Пожалуйста, дружок, еще до того, как я начну сказку, оцени — до чего ж я умная и хитрая. Другая бы полчаса рассказывала, как в одном волшебном лесу жила-была Лисичка. И у этой Лисички была бабушка. Ну, то есть не все время была. Сначала была, а потом уже не было. Умерла бабушка. И оставила Лисичке наследство — сундук со старыми шляпками и Смертельный Ужас в придачу. Видите, как долго получается? А я все упихнула в название!

Ну вот, Лисичка очень обрадовалась, потому что теперь ей больше не надо было заботиться о завтрашнем дне. Она, в общем-то, и раньше не заботилась, даже до наследства, ну а с целым сундуком старых шляпок да еще и со Смертельным Ужасом в придачу — тут уже и вовсе не до забот. Тут до завтрашнего дня дожить бы — и то счастье.

Первую неделю Лисичка провела перед зеркалом вместе со своими новыми старыми шляпками. А потом шляпки закончились, и Лисичка вспомнила, что в сундуке еще что-то было.

Лисичка Смертельный Ужас примерила, и решила, что он ей не к лицу. Улыбка какая-то нервная у нее стала от Смертельного Ужаса. На оскал похожая.

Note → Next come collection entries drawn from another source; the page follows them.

## beta-Oxidation (module M00087, complete in this genome)
Step 1: Palmitoyl-CoA => trans-Hexadec-2-enoyl-CoA. Palmitoyl-CoA + FAD <=> trans-Hexadec-2-enoyl-CoA + FADH2 (R01279, EC 1.3.8.7, 1.3.8.8, 1.3.99.-). Catalysed by acyl-CoA dehydrogenase: CTZ23_06840, CTZ23_07750; long-chain-acyl-CoA dehydrogenase: CTZ23_02080, CTZ23_05230; acyl-CoA dehydrogenase: CTZ23_04935.
Step 2: trans-Hexadec-2-enoyl-CoA <=> (S)-3-Hydroxyhexadecanoyl-CoA. (S)-3-Hydroxyhexadecanoyl-CoA <=> trans-Hexadec-2-enoyl-CoA + H2O (R04738, EC 4.2.1.17). Catalysed by enoyl-CoA hydratase: CTZ23_08335; 3-hydroxyacyl-CoA dehydrogenase / enoyl-CoA hydratase / 3-hydroxybutyryl-CoA epimerase: CTZ23_03450; 3-hydroxyacyl-CoA dehydrogenase / enoyl-CoA hydratase / 3-hydroxybutyryl-CoA epimerase / enoyl-CoA isomerase: fadB (CTZ23_13785).
Step 3: (S)-3-Hydroxyhexadecanoyl-CoA <=> 3-Oxopalmitoyl-CoA. (S)-3-Hydroxyhexadecanoyl-CoA + NAD+ <=> 3-Oxopalmitoyl-CoA + NADH + H+ (R04737, EC 1.1.1.35). Catalysed by 3-hydroxyacyl-CoA dehydrogenase / enoyl-CoA hydratase / 3-hydroxybutyryl-CoA epimerase: CTZ23_03450; 3-hydroxyacyl-CoA dehydrogenase / enoyl-CoA hydratase / 3-hydroxybutyryl-CoA epimerase / enoyl-CoA isomerase: fadB.
Step 4: 3-Oxopalmitoyl-CoA <=> Tetradecanoyl-CoA + Acetyl-CoA. Tetradecanoyl-CoA + Acetyl-CoA <=> CoA + 3-Oxopalmitoyl-CoA (R03991, EC 2.3.1.16). Catalysed by acetyl-CoA acyltransferase: fadA (CTZ23_13790).
Step 5: Tetradecanoyl-CoA => trans-Tetradec-2-enoyl-CoA. Tetradecanoyl-CoA + FAD <=> trans-Tetradec-2-enoyl-CoA + FADH2 (R03990, EC 1.3.8.7, 1.3.8.8, 1.3.99.-). Catalysed by acyl-CoA dehydrogenase: CTZ23_06840, CTZ23_07750; long-chain-acyl-CoA dehydrogenase: CTZ23_02080, CTZ23_05230; acyl-CoA dehydrogenase: CTZ23_04935.
Step 6: trans-Tetradec-2-enoyl-CoA <=> (S)-3-Hydroxytetradecanoyl-CoA. (S)-3-Hydroxytetradecanoyl-CoA <=> trans-Tetradec-2-enoyl-CoA + H2O (R04740, EC 4.2.1.17). Catalysed by enoyl-CoA hydratase: CTZ23_08335; 3-hydroxyacyl-CoA dehydrogenase / enoyl-CoA hydratase / 3-hydroxybutyryl-CoA epimerase: CTZ23_03450; 3-hydroxyacyl-CoA dehydrogenase / enoyl-CoA hydratase / 3-hydroxybutyryl-CoA epimerase / enoyl-CoA isomerase: fadB.
Step 7: (S)-3-Hydroxytetradecanoyl-CoA <=> 3-Oxotetradecanoyl-CoA. (S)-3-Hydroxytetradecanoyl-CoA + NAD+ <=> 3-Oxotetradecanoyl-CoA + NADH (R04739, EC 1.1.1.35). Catalysed by 3-hydroxyacyl-CoA dehydrogenase / enoyl-CoA hydratase / 3-hydroxybutyryl-CoA epimerase: CTZ23_03450; 3-hydroxyacyl-CoA dehydrogenase / enoyl-CoA hydratase / 3-hydroxybutyryl-CoA epimerase / enoyl-CoA isomerase: fadB.
Step 8: 3-Oxotetradecanoyl-CoA <=> Lauroyl-CoA + Acetyl-CoA. Lauroyl-CoA + Acetyl-CoA <=> CoA + 3-Oxotetradecanoyl-CoA (R03858, EC 2.3.1.16). Catalysed by acetyl-CoA acyltransferase: fadA.
Step 9: Lauroyl-CoA => 2-trans-Dodecenoyl-CoA. Lauroyl-CoA + FAD <=> 2-trans-Dodecenoyl-CoA + FADH2 (R03857, EC 1.3.8.7, 1.3.8.8, 1.3.99.-). Catalysed by acyl-CoA dehydrogenase: CTZ23_06840, CTZ23_07750; long-chain-acyl-CoA dehydrogenase: CTZ23_02080, CTZ23_05230; acyl-CoA dehydrogenase: CTZ23_04935.
Step 10: 2-trans-Dodecenoyl-CoA <=> (S)-3-Hydroxydodecanoyl-CoA. (S)-3-Hydroxydodecanoyl-CoA <=> 2-trans-Dodecenoyl-CoA + H2O (R04170, EC 4.2.1.17). Catalysed by enoyl-CoA hydratase: CTZ23_08335; 3-hydroxyacyl-CoA dehydrogenase / enoyl-CoA hydratase / 3-hydroxybutyryl-CoA epimerase: CTZ23_03450; 3-hydroxyacyl-CoA dehydrogenase / enoyl-CoA hydratase / 3-hydroxybutyryl-CoA epimerase / enoyl-CoA isomerase: fadB.
Step 11: (S)-3-Hydroxydodecanoyl-CoA <=> 3-Oxododecanoyl-CoA. (S)-3-Hydroxydodecanoyl-CoA + NAD+ <=> 3-Oxododecanoyl-CoA + NADH + H+ (R04741, EC 1.1.1.35). Catalysed by 3-hydroxyacyl-CoA dehydrogenase / enoyl-CoA hydratase / 3-hydroxybutyryl-CoA epimerase: CTZ23_03450; 3-hydroxyacyl-CoA dehydrogenase / enoyl-CoA hydratase / 3-hydroxybutyryl-CoA epimerase / enoyl-CoA isomerase: fadB.
Step 12: 3-Oxododecanoyl-CoA <=> Decanoyl-CoA + Acetyl-CoA. Decanoyl-CoA + Acetyl-CoA <=> CoA + 3-Oxododecanoyl-CoA (R04742, EC 2.3.1.16). Catalysed by acetyl-CoA acyltransferase: fadA.
Step 13: Decanoyl-CoA => trans-Dec-2-enoyl-CoA. Decanoyl-CoA + FAD <=> trans-Dec-2-enoyl-CoA + FADH2 (R04754, EC 1.3.8.7, 1.3.8.8, 1.3.99.-). Catalysed by acyl-CoA dehydrogenase: CTZ23_06840, CTZ23_07750; long-chain-acyl-CoA dehydrogenase: CTZ23_02080, CTZ23_05230; acyl-CoA dehydrogenase: CTZ23_04935.
Step 14: trans-Dec-2-enoyl-CoA <=> (S)-Hydroxydecanoyl-CoA. (S)-Hydroxydecanoyl-CoA <=> trans-Dec-2-enoyl-CoA + H2O (R04744, EC 4.2.1.17). Catalysed by enoyl-CoA hydratase: CTZ23_08335; 3-hydroxyacyl-CoA dehydrogenase / enoyl-CoA hydratase / 3-hydroxybutyryl-CoA epimerase: CTZ23_03450; 3-hydroxyacyl-CoA dehydrogenase / enoyl-CoA hydratase / 3-hydroxybutyryl-CoA epimerase / enoyl-CoA isomerase: fadB.
Step 15: (S)-Hydroxydecanoyl-CoA <=> 3-Oxodecanoyl-CoA. Reaction R04743. No gene of this genome is placed on this step.
Step 16: 3-Oxodecanoyl-CoA <=> Octanoyl-CoA + Acetyl-CoA. Octanoyl-CoA + Acetyl-CoA <=> CoA + 3-Oxodecanoyl-CoA (R03778, EC 2.3.1.16). Catalysed by acetyl-CoA acyltransferase: fadA.
Step 17: Octanoyl-CoA => trans-Oct-2-enoyl-CoA. Octanoyl-CoA + FAD <=> trans-Oct-2-enoyl-CoA + FADH2 (R03777, EC 1.3.8.7, 1.3.8.8, 1.3.99.-). Catalysed by acyl-CoA dehydrogenase: CTZ23_06840, CTZ23_07750; long-chain-acyl-CoA dehydrogenase: CTZ23_02080, CTZ23_05230; acyl-CoA dehydrogenase: CTZ23_04935.
Step 18: trans-Oct-2-enoyl-CoA <=> (S)-3-Hydroxyoctanoyl-CoA. (S)-3-Hydroxyoctanoyl-CoA <=> trans-Oct-2-enoyl-CoA + H2O (R04746, EC 4.2.1.17). Catalysed by enoyl-CoA hydratase: CTZ23_08335; 3-hydroxyacyl-CoA dehydrogenase / enoyl-CoA hydratase / 3-hydroxybutyryl-CoA epimerase: CTZ23_03450; 3-hydroxyacyl-CoA dehydrogenase / enoyl-CoA hydratase / 3-hydroxybutyryl-CoA epimerase / enoyl-CoA isomerase: fadB.
Step 19: (S)-3-Hydroxyoctanoyl-CoA <=> 3-Oxooctanoyl-CoA. (S)-3-Hydroxyoctanoyl-CoA + NAD+ <=> 3-Oxooctanoyl-CoA + NADH + H+ (R04745, EC 1.1.1.35). Catalysed by 3-hydroxyacyl-CoA dehydrogenase / enoyl-CoA hydratase / 3-hydroxybutyryl-CoA epimerase: CTZ23_03450; 3-hydroxyacyl-CoA dehydrogenase / enoyl-CoA hydratase / 3-hydroxybutyryl-CoA epimerase / enoyl-CoA isomerase: fadB.
Step 20: 3-Oxooctanoyl-CoA <=> Hexanoyl-CoA + Acetyl-CoA. Hexanoyl-CoA + Acetyl-CoA <=> CoA + 3-Oxooctanoyl-CoA (R04747, EC 2.3.1.16). Catalysed by acetyl-CoA acyltransferase: fadA.
Step 21: Hexanoyl-CoA => trans-Hex-2-enoyl-CoA. Hexanoyl-CoA + FAD <=> trans-Hex-2-enoyl-CoA + FADH2 (R04751, EC 1.3.8.7, 1.3.8.8, 1.3.99.-). Catalysed by acyl-CoA dehydrogenase: CTZ23_06840, CTZ23_07750; long-chain-acyl-CoA dehydrogenase: CTZ23_02080, CTZ23_05230; acyl-CoA dehydrogenase: CTZ23_04935.
Step 22: trans-Hex-2-enoyl-CoA <=> (S)-Hydroxyhexanoyl-CoA. (S)-Hydroxyhexanoyl-CoA <=> trans-Hex-2-enoyl-CoA + H2O (R04749, EC 4.2.1.17). Catalysed by enoyl-CoA hydratase: CTZ23_08335; 3-hydroxyacyl-CoA dehydrogenase / enoyl-CoA hydratase / 3-hydroxybutyryl-CoA epimerase: CTZ23_03450; 3-hydroxyacyl-CoA dehydrogenase / enoyl-CoA hydratase / 3-hydroxybutyryl-CoA epimerase / enoyl-CoA isomerase: fadB.
Step 23: (S)-Hydroxyhexanoyl-CoA <=> 3-Oxohexanoyl-CoA. (S)-Hydroxyhexanoyl-CoA + NAD+ <=> 3-Oxohexanoyl-CoA + NADH + H+ (R04748, EC 1.1.1.35). Catalysed by 3-hydroxyacyl-CoA dehydrogenase / enoyl-CoA hydratase / 3-hydroxybutyryl-CoA epimerase: CTZ23_03450; 3-hydroxyacyl-CoA dehydrogenase / enoyl-CoA hydratase / 3-hydroxybutyryl-CoA epimerase / enoyl-CoA isomerase: fadB.
Step 24: 3-Oxohexanoyl-CoA <=> Butanoyl-CoA + Acetyl-CoA. Acetyl-CoA + Butanoyl-CoA <=> CoA + 3-Oxohexanoyl-CoA (R01177, EC 2.3.1.16, 2.3.1.9). Catalysed by acetyl-CoA C-acetyltransferase: CTZ23_03455, CTZ23_03485, CTZ23_06125; acetyl-CoA acyltransferase: fadA.
Step 25: Butanoyl-CoA <=> Crotonoyl-CoA. Butanoyl-CoA + FAD <=> FADH2 + Crotonoyl-CoA (R01175, EC 1.3.8.7, 1.3.99.-). Catalysed by acyl-CoA dehydrogenase: CTZ23_06840, CTZ23_07750; acyl-CoA dehydrogenase: CTZ23_04935.
Step 26: Crotonoyl-CoA <=> (S)-3-Hydroxybutanoyl-CoA. (S)-3-Hydroxybutanoyl-CoA <=> Crotonoyl-CoA + H2O (R03026, EC 4.2.1.17). Catalysed by enoyl-CoA hydratase: CTZ23_08335; 3-hydroxyacyl-CoA dehydrogenase / enoyl-CoA hydratase / 3-hydroxybutyryl-CoA epimerase: CTZ23_03450; 3-hydroxyacyl-CoA dehydrogenase / enoyl-CoA hydratase / 3-hydroxybutyryl-CoA epimerase / enoyl-CoA isomerase: fadB.
Step 27: (S)-3-Hydroxybutanoyl-CoA <=> Acetoacetyl-CoA. (S)-3-Hydroxybutanoyl-CoA + NAD+ <=> Acetoacetyl-CoA + NADH + H+ (R01975, EC 1.1.1.35). Catalysed by 3-hydroxyacyl-CoA dehydrogenase / enoyl-CoA hydratase / 3-hydroxybutyryl-CoA epimerase: CTZ23_03450; 3-hydroxyacyl-CoA dehydrogenase / enoyl-CoA hydratase / 3-hydroxybutyryl-CoA epimerase / enoyl-CoA isomerase: fadB.
Step 28: Acetoacetyl-CoA <=> Acetyl-CoA. 2 Acetyl-CoA <=> CoA + Acetoacetyl-CoA (R00238, EC 2.3.1.16, 2.3.1.9). Catalysed by acetyl-CoA C-acetyltransferase: CTZ23_03455, CTZ23_03485, CTZ23_06125; acetyl-CoA acyltransferase: fadA.

## Fatty acid biosynthesis, initiation (module M00082, partly present)
Step 1: Acetyl-CoA => Malonyl-CoA. ATP + Acetyl-CoA + HCO3- <=> ADP + Orthophosphate + Malonyl-CoA (R00742, EC 6.4.1.2). Catalysed by acetyl-CoA carboxylase, biotin carboxylase subunit: accC (CTZ23_07520); acetyl-CoA carboxylase carboxyl transferase subunit alpha: CTZ23_12430; acetyl-CoA carboxylase carboxyl transferase subunit beta: CTZ23_03205; acetyl-CoA carboxylase biotin carboxyl carrier protein: accB (CTZ23_07515).
Step 2: Malonyl-CoA => Malonyl-[acyl-carrier protein]. Malonyl-CoA + Acyl-carrier protein <=> CoA + Malonyl-[acyl-carrier protein] (R01626, EC 2.3.1.39). Catalysed by [acyl-carrier-protein] S-malonyltransferase: fabD (CTZ23_11355).
Step 3: From the substrate of step 1: Acetyl-CoA => Acetyl-[acyl-carrier protein]. Reaction R01624. No gene of this genome is placed on this step.
Step 4: Acetyl-[acyl-carrier protein] + Malonyl-[acyl-carrier protein] => Acetoacetyl-[acp]. Reaction R04355 (CTZ23_12100), as in step 1 of module M00083.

Стала Лисичка думать, куда Смертельный Ужас девать. Выбрасывать жалко — семейная реликвия как-никак. Ну и решила она его на базар снести. Чтобы сменять Смертельный Ужас на курочку. Подходит к ней Белочка. Чем, говорит, торгуешь? Да вот, отвечает Лисичка, Смертельный Ужас. Смотри, какой большой и толстый. От сердца отрываю, можно сказать.

Ну, Белочка с одной стороны посмотрела, с другой стороны понюхала, и решилась все-таки примерить. Глянула в зеркало — и аж задрожала. Такая она красавица стала, что просто слов никаких нет, чтобы красоту эту дивную описать. И главное, глаза увеличились — ну просто в пол-лица.

Беру, — закричала Белочка. Вот тебе курочка, заверни мне, пожалуйста, Смертельный Ужас в розовую бумагу и перевяжи беленькой ленточкой.

Ты что, с ума сошла, — возмутилась Лисичка!

Это ж тебе не тушь для глаз безмерно уважаемой мною фирмы Ланком! Кстати, за тушь для глаз дают целых десять курочек, я недавно проверяла, а она ведь не дает такого стойкого эффекта как мой Смертельный Ужас!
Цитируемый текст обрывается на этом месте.